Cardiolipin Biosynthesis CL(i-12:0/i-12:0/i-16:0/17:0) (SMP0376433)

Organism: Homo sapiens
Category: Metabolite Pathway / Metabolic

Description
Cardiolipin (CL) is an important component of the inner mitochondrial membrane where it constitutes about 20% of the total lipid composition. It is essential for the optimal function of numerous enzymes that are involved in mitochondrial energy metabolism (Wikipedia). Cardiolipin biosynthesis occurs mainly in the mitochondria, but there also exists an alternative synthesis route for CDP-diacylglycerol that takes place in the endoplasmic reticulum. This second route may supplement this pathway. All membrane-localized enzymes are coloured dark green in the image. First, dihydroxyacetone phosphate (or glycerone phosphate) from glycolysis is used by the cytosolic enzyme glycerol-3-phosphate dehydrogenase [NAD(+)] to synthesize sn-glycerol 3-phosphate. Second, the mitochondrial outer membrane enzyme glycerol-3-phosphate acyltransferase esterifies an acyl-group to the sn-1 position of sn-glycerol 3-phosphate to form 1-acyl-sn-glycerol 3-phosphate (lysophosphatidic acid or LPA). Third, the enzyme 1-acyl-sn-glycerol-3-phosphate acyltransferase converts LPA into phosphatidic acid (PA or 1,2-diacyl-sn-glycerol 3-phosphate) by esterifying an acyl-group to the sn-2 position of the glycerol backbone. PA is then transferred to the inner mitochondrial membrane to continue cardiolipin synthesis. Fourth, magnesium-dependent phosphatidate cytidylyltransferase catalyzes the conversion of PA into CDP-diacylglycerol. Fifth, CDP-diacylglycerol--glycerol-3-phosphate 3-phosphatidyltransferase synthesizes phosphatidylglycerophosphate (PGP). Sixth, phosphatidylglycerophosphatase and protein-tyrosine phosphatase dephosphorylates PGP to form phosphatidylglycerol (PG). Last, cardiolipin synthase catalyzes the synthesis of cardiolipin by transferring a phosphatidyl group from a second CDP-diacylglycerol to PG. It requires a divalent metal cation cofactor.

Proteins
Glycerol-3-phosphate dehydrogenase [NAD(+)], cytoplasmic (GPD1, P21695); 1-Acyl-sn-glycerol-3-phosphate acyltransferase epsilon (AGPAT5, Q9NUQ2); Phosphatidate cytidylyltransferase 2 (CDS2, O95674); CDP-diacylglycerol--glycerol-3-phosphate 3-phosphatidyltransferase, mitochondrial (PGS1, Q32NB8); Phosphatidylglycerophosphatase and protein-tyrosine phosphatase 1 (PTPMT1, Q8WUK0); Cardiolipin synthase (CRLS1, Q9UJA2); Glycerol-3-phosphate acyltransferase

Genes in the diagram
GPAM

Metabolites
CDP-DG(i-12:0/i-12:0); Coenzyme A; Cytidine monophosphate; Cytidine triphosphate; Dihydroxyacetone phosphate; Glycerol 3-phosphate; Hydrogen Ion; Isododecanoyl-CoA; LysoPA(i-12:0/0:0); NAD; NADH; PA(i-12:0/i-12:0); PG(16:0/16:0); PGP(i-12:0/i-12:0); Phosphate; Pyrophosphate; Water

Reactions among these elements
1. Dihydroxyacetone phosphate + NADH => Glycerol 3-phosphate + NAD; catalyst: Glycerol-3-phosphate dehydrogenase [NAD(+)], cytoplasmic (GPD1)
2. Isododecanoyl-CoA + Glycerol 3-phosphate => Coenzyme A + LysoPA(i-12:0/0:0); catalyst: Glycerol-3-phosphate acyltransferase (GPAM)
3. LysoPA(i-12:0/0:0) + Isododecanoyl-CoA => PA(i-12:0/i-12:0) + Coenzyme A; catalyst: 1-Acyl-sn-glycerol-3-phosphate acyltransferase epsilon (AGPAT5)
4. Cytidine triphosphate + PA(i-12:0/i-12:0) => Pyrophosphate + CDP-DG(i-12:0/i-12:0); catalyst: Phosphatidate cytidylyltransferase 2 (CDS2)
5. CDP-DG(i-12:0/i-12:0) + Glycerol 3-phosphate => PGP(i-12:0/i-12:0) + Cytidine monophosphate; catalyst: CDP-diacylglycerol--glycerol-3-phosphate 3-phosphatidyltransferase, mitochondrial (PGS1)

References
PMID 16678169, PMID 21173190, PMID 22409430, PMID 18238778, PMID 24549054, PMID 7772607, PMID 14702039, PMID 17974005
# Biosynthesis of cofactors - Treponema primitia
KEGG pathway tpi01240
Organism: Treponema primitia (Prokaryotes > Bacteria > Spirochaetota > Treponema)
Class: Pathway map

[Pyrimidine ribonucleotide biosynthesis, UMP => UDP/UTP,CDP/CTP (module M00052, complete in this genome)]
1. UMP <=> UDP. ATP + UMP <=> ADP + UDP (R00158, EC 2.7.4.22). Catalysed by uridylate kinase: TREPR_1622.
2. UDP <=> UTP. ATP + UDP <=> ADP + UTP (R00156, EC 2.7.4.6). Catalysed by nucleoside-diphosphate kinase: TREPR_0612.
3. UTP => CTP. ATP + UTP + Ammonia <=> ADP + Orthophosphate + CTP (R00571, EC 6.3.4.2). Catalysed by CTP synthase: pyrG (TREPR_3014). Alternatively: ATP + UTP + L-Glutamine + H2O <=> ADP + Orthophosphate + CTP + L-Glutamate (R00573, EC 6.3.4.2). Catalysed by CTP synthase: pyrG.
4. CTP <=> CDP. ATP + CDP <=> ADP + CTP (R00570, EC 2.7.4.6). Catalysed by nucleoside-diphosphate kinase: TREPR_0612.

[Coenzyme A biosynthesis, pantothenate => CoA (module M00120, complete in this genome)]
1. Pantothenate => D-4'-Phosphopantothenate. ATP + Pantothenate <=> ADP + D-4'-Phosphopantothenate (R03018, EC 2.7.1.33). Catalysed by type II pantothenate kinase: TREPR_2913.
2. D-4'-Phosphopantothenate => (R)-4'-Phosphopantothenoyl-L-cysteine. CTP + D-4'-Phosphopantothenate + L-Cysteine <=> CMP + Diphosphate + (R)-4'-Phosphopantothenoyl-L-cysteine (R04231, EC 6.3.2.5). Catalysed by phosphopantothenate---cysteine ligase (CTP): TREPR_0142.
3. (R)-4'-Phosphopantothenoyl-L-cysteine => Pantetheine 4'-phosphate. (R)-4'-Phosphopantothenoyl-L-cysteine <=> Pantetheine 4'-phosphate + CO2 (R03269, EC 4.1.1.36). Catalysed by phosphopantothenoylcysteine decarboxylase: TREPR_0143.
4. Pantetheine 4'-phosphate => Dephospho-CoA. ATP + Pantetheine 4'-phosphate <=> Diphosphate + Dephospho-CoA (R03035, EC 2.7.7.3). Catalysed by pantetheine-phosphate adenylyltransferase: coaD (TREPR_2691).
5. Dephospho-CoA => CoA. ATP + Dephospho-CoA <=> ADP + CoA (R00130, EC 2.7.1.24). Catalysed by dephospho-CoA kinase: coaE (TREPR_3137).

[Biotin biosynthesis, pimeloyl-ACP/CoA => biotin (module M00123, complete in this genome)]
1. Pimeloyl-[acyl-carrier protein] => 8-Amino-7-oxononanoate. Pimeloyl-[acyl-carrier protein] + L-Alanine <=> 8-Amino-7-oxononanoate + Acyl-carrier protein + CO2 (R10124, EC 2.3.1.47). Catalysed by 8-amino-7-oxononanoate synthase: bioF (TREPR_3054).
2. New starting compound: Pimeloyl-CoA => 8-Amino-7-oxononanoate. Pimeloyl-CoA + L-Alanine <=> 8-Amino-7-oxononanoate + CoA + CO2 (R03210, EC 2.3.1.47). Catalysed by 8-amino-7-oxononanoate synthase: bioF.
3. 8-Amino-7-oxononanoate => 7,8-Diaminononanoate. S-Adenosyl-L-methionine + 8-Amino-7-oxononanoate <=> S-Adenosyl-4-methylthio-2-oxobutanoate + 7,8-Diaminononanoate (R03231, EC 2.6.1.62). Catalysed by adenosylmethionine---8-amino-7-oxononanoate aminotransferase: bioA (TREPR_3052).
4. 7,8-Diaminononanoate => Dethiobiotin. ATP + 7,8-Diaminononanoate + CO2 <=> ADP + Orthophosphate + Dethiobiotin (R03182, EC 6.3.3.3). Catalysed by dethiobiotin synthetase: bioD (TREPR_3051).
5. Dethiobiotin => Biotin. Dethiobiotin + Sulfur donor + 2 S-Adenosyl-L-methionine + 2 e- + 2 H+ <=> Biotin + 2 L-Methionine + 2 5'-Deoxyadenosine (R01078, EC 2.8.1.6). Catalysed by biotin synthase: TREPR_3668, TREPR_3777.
____________________
| Task prompt |
Your task is to retype the entries verbatim, starting with the line that holds "Genes in the diagram" and stopping after the line that holds "4. Cytidine triphosphate".

| Problem solution |
Genes in the diagram
GPAM

Metabolites
CDP-DG(i-12:0/i-12:0); Coenzyme A; Cytidine monophosphate; Cytidine triphosphate; Dihydroxyacetone phosphate; Glycerol 3-phosphate; Hydrogen Ion; Isododecanoyl-CoA; LysoPA(i-12:0/0:0); NAD; NADH; PA(i-12:0/i-12:0); PG(16:0/16:0); PGP(i-12:0/i-12:0); Phosphate; Pyrophosphate; Water

Reactions among these elements
1. Dihydroxyacetone phosphate + NADH => Glycerol 3-phosphate + NAD; catalyst: Glycerol-3-phosphate dehydrogenase [NAD(+)], cytoplasmic (GPD1)
2. Isododecanoyl-CoA + Glycerol 3-phosphate => Coenzyme A + LysoPA(i-12:0/0:0); catalyst: Glycerol-3-phosphate acyltransferase (GPAM)
3. LysoPA(i-12:0/0:0) + Isododecanoyl-CoA => PA(i-12:0/i-12:0) + Coenzyme A; catalyst: 1-Acyl-sn-glycerol-3-phosphate acyltransferase epsilon (AGPAT5)
4. Cytidine triphosphate + PA(i-12:0/i-12:0) => Pyrophosphate + CDP-DG(i-12:0/i-12:0); catalyst: Phosphatidate cytidylyltransferase 2 (CDS2)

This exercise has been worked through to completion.